Saturday, December 20, 2014

Chile Passes on 2nd Multirole Ship, Retires Missile Boats

The Navy has retired its Type 148 Tiger missile boats, which had been stationed in the northern naval base in Iquique. Two had already been deleted and the remaining two were retired Dec. 15, according to InfoDefensa. Although the Navy made no formal announcement, its website no longer lists the Tiger Type 148s in its fleet. The missile boats had limited range and endurance, but served as capable coastal defense units with their four Exocet anti-ship missiles and 76mm gun. The boats were acquired second-hand from Germany in 1997. There are no plans to replace them, InfoDefensa says.

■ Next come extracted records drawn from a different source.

Model Exported from COBRA Toolbox (emilpaulitz/PCM): Reactions with no subsystem (part 1 of 3)
Organism: an organism or community that the file does not name
669 reactions and 518 genes.

- prot_pool -> prot_A0A1I9LMN9 in the chloroplast. usage_prot_A0A1I9LMN9, encoded by At3g55870.
- prot_pool -> prot_B5X4Z4 in the chloroplast. usage_prot_B5X4Z4, encoded by At4g37670.
- prot_pool -> prot_B9DFU2 in the chloroplast. usage_prot_B9DFU2, encoded by At2g26170.
- prot_pool -> prot_B9DHD3 in the chloroplast. usage_prot_B9DHD3, encoded by At5g10330.
- prot_pool -> prot_F4I8U2 in the chloroplast. usage_prot_F4I8U2, encoded by At1g05610.
- prot_pool -> prot_F4I907 in the chloroplast. usage_prot_F4I907, encoded by At1g17650.
- prot_pool -> prot_F4IPY2 in the chloroplast. usage_prot_F4IPY2, encoded by At2g31170.
- prot_pool -> prot_F4JHA2 in the chloroplast. usage_prot_F4JHA2, encoded by At4g02260.
- prot_pool -> prot_F4JJT9 in the chloroplast. usage_prot_F4JJT9, encoded by At4g33760.
- prot_pool -> prot_F4KE63 in the chloroplast. usage_prot_F4KE63, encoded by At5g16715.
- prot_pool -> prot_G00020 in the chloroplast. usage_prot_G00020, encoded by ATCol_0_1G17110.
- prot_pool -> prot_G00033 in the chloroplast. usage_prot_G00033, encoded by ATCol_0_1G31920.
- prot_pool -> prot_G00037 in the chloroplast. usage_prot_G00037, encoded by ATCol_0_1G24610.
- prot_pool -> prot_G00041 in the chloroplast. usage_prot_G00041, encoded by ATCol_0_1G66160.
- prot_pool -> prot_G00054 in the chloroplast. usage_prot_G00054, encoded by ATCol_0_1G38200.
- prot_pool -> prot_G00057 in the chloroplast. usage_prot_G00057, encoded by ATCol_0_1G59070.
- prot_pool -> prot_G00063 in the chloroplast. usage_prot_G00063, encoded by ATCol_0_1G38770.
- prot_pool -> prot_G00064 in the chloroplast. usage_prot_G00064, encoded by ATCol_0_1G36350.
- Pyruvate + H+, proton + (R)-N6-lipoyl-L-lysyl-[protein] + 0.0210917 prot_G00064 -> (R)-N6-(S8-acetyldihydrolipoyl)-L-lysine residue + CO2, carbon dioxide in the chloroplast. pyruvate:[dihydrolipoyllysine-residue acetyltransferase]-lipoyllysine 2-oxidoreductase (decarboxylating, acceptor-acetylating) (EC 1.2.4.1), encoded by ATCol_0_1G36350.
- NADPH + CO2, carbon dioxide + 0.448643 prot_standard -> NADP+ + Formate in the chloroplast. formate:NADP+ oxidoreductase (reversible) (EC 1.17.1.10), no gene assigned. Evidence and GPR from Uniprot or BRENDA
- NADP+ + Formate + 0.448643 prot_standard -> NADPH + CO2, carbon dioxide in the chloroplast. formate:NADP+ oxidoreductase (EC 1.17.1.10), no gene assigned. Evidence and GPR from Uniprot or BRENDA
- prot_pool -> prot_G00074 in the chloroplast. usage_prot_G00074, encoded by ATCol_0_1G17090.
- Cysteine + [Protein]-L-cysteine + 0.779852 prot_G00074 -> L-Alanine + [Protein]-S-sulfanyl-L-cysteine in the chloroplast. L-cysteine:sulfur-acceptor sulfurtransferase (EC 2.8.1.7), encoded by ATCol_0_1G17090.
- L-Alanine + [Protein]-S-sulfanyl-L-cysteine + 0.779852 prot_G00074 -> Cysteine + [Protein]-L-cysteine in the chloroplast. L-cysteine:sulfur-acceptor sulfurtransferase (reversible) (EC 2.8.1.7), encoded by ATCol_0_1G17090.
- Acetate + 2 H+, proton + Sulfite + Cysteine + Thioredoxin disulfide + 0.00533231 prot_P47999 -> Thiosulfate + Thioredoxin + O-Acetyl-L-serine in the chloroplast. O3-acetyl-L-serine:thiosulfate 2-amino-2-carboxyethyltransferase (reducing, L-cysteine-forming); (reversible) (EC 2.5.1.47), encoded by At2g43750.
- Thiosulfate + Thioredoxin + O-Acetyl-L-serine + 0.0498755 prot_P47999 -> Acetate + 2 H+, proton + Sulfite + Cysteine + Thioredoxin disulfide in the chloroplast. O3-acetyl-L-serine:thiosulfate 2-amino-2-carboxyethyltransferase (reducing, L-cysteine-forming); (EC 2.5.1.47), encoded by At2g43750.
- H2O, water + NADH + 2 H+, proton + 0.448643 prot_standard -> (6S)-6beta-Hydroxy-1,4,5,6-tetrahydronicotinamide-adenine dinucleotide in the chloroplast. spontaneous NADH damaging; MNXR117736, no gene assigned.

That would make it three Navy vessels retired from service in two months, including the pending deletion of the submarine tender Almirante Merino in January. Moreover, the government decided not to acquire a second multirole ship. The Navy had sought the sister ship of the ex-French Foudre, which Chile acquired in 2011. But the government cited the high cost and questioned the need for another such vessel, despite that Chile's ship has served a valuable relief role in natural disasters and as an auxiliary hospital. Indeed, InfoDefensa notes that the vast modernization of Chile's military is drawing to an end. The Army and Air Force have shelved plans to acquire medium transport aircraft, and FACh also is putting off the acquisition of higher-performance helicopters. The government still wants to end the tax on Codelco's sales to finance defense deals, and it has left funds from that tax unspent. Even while the budget proposal remains stuck in Congress, the fact remains that military acquisitions have slowed sharply in the past few years.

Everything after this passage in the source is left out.